The black students at Harvard are an indissoluble part of the black community. They would not have it otherwise even if they could. They didn't come to Harvard to become part of the white world, but in the hope of becoming a more significant part of the black world. When that black world has achieved its proper place and dignity, perhaps they'll be able to relax and not let it make so much difference any more. But for that to happen. it won't be just they who will change. We will have to change perhaps even more.

I don't think Harvard quite realized, or realizes now, that in taking black students and black faculty members, it took a stake in the black community. That may not be what it intended or wants to do: but it can't do the one without the other.

I have black students in my course. I don't think they are working at it. But that isn't because they are copping out. Still less is it that they lack talent. It's that they are too busy working on their things rather than our things.

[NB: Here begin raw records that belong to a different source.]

L-proline biosynthesis in Geobacter sp. (strain M21)

Class: Amino-acid biosynthesis

Sub-pathway: L-glutamate 5-semialdehyde from L-glutamate
Step 1 of 2: Glutamate 5-kinase, gene proB (GM21_3863), UniProt C6E7M0, EC 2.7.2.11
  L-glutamate + ATP = L-glutamyl 5-phosphate + ADP [RHEA:14877]
  Location: Cytoplasm
  Function: Catalyzes the transfer of a phosphate group to glutamate to form L-glutamate 5-phosphate.
  Evidence for the pathway: by sequence model
Step 2 of 2: Gamma-glutamyl phosphate reductase, gene proA (GM21_3862), UniProt C6E7L9, EC 1.2.1.41
  L-glutamate 5-semialdehyde + phosphate + NADP(+) = L-glutamyl 5-phosphate + NADPH + H(+) [RHEA:19541]
  Location: Cytoplasm
  Function: Catalyzes the NADPH-dependent reduction of L-glutamate 5-phosphate into L-glutamate 5-semialdehyde and phosphate. The product spontaneously undergoes cyclization to form 1-pyrroline-5-carboxylate.
  Evidence for the pathway: by sequence model
L-histidine biosynthesis in Deinococcus deserti (strain DSM 17065 / CIP 109153 / LMG 22923 / VCD115)

Class: Amino-acid biosynthesis

Sub-pathway: L-histidine from 5-phospho-alpha-D-ribose 1-diphosphate
Step 1 of 9: ATP phosphoribosyltransferase, gene hisG (Deide_12910), UniProt C1CVJ5, EC 2.4.2.17
  1-(5-phospho-beta-D-ribosyl)-ATP + diphosphate = 5-phospho-alpha-D-ribose 1-diphosphate + ATP [RHEA:18473]
  Location: Cytoplasm
  Function: Catalyzes the condensation of ATP and 5-phosphoribose 1-diphosphate to form N'-(5'-phosphoribosyl)-ATP (PR-ATP). Has a crucial role in the pathway because the rate of histidine biosynthesis seems to be controlled primarily by regulation of HisG enzymatic activity.
  Evidence for the pathway: by sequence model
Step 6 of 9: Imidazoleglycerol-phosphate dehydratase, gene hisB (Deide_09180), UniProt C1D1S1, EC 4.2.1.19
  D-erythro-1-(imidazol-4-yl)glycerol 3-phosphate = 3-(imidazol-4-yl)-2-oxopropyl phosphate + H2O [RHEA:11040]
  Location: Cytoplasm
  Evidence for the pathway: by sequence model
Pathway: L-threonine biosynthesis
Organism: Synechococcus sp. (strain RCC307)

Class: Amino-acid biosynthesis

Sub-pathway: L-threonine from L-aspartate
Step 4 of 5: Homoserine kinase, gene thrB (SynRCC307_0943), UniProt A5GSI7, EC 2.7.1.39
  L-homoserine + ATP = O-phospho-L-homoserine + ADP + H(+) [RHEA:13985]
  Location: Cytoplasm
  Function: Catalyzes the ATP-dependent phosphorylation of L-homoserine to L-homoserine phosphate.
  Evidence for the pathway: by sequence model
Pathway: L-threonine biosynthesis
Organism: Buchnera aphidicola subsp. Acyrthosiphon pisum (strain APS) (Acyrthosiphon pisum symbiotic bacterium)

Class: Amino-acid biosynthesis

Sub-pathway: L-threonine from L-aspartate
Step 1 of 5: Bifunctional aspartokinase/homoserine dehydrogenase, gene thrA (BU194), UniProt P57290, EC 2.7.2.4, 1.1.1.3
  L-aspartate 4-semialdehyde + NADPH + H(+) => L-homoserine + NADP(+) [RHEA:15761]
  L-aspartate 4-semialdehyde + NADH + H(+) => L-homoserine + NAD(+) [RHEA:15757]
  L-aspartate + ATP => 4-phospho-L-aspartate + ADP [RHEA:23776]
  Cofactors: a metal cation
  Evidence for the pathway: by similarity
Step 2 of 5: Aspartate-semialdehyde dehydrogenase, gene asd (BU448), UniProt P57523, EC 1.2.1.11
  L-aspartate 4-semialdehyde + phosphate + NADP(+) = 4-phospho-L-aspartate + NADPH + H(+) [RHEA:24284]
  Evidence for the pathway: by sequence model
Step 3 of 5: Bifunctional aspartokinase/homoserine dehydrogenase, gene thrA (BU194), UniProt P57290, EC 2.7.2.4, 1.1.1.3
  L-aspartate 4-semialdehyde + NADPH + H(+) => L-homoserine + NADP(+) [RHEA:15761]
  L-aspartate 4-semialdehyde + NADH + H(+) => L-homoserine + NAD(+) [RHEA:15757]
  L-aspartate + ATP => 4-phospho-L-aspartate + ADP [RHEA:23776]
  Cofactors: a metal cation
  Function: Bifunctional aspartate kinase and homoserine dehydrogenase that catalyzes the first and the third steps toward the synthesis of lysine, methionine and threonine from aspartate.
  Evidence for the pathway: by similarity
Step 4 of 5: Homoserine kinase, gene thrB (BU193), UniProt O66132, EC 2.7.1.39
  L-homoserine + ATP = O-phospho-L-homoserine + ADP + H(+) [RHEA:13985]
  Location: Cytoplasm
  Function: Catalyzes the ATP-dependent phosphorylation of L-homoserine to L-homoserine phosphate.
  Evidence for the pathway: by sequence model
Step 5 of 5: Threonine synthase, gene thrC (BU192), UniProt P57289, EC 4.2.3.1
  O-phospho-L-homoserine + H2O = L-threonine + phosphate [RHEA:10840]
  Cofactors: pyridoxal 5'-phosphate
  Function: Catalyzes the gamma-elimination of phosphate from L-phosphohomoserine and the beta-addition of water to produce L-threonine.
Organism: Methylobacillus glycogenes

Sub-pathway: L-homoserine from L-aspartate
Step 3 of 3: Homoserine dehydrogenase, gene hom, UniProt P37143, EC 1.1.1.3
  L-aspartate 4-semialdehyde + NADPH + H(+) => L-homoserine + NADP(+) [RHEA:15761]
  L-aspartate 4-semialdehyde + NADH + H(+) => L-homoserine + NAD(+) [RHEA:15757]
  Cofactors: a metal cation
  Evidence for the pathway: by similarity
Step 3 of 3: Homoserine dehydrogenase, gene hom, UniProt P37144, EC 1.1.1.3
  L-homoserine + NADP(+) = L-aspartate 4-semialdehyde + NADPH + H(+) [RHEA:15761]
  L-homoserine + NAD(+) = L-aspartate 4-semialdehyde + NADH + H(+) [RHEA:15757]

Pathway: L-methionine biosynthesis via de novo pathway (amino-acid biosynthesis) in Methylobacillus glycogenes.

So I don't think the big problem has much to do with confrontations and disciplinary responses. It seems to me possible that a fraction-a third, perhaps even a half-of our black students have been working on things other than their courses. Examinations are about to begin. Will they pass them? Will they even take them? And what if they don't?

I said these things to a black minister from Roxbury. He just smiled and said, "Don't worry. They're not copping out. They'll get along. Harvard is probably not the right place for them. They'll find the right place one of these days."

About two years ago a black man surprised me by saying, "Civil rights isn't a black problem. It's a white problem. We know our rights: it's you who don't."

That's pretty much the way it is with educating black students right now. They know their needs and are determined to find solutions. If they now walk away from us, it will be we who have failed. I am not sure we have the time or the capacity to hold them; but it would be good to try.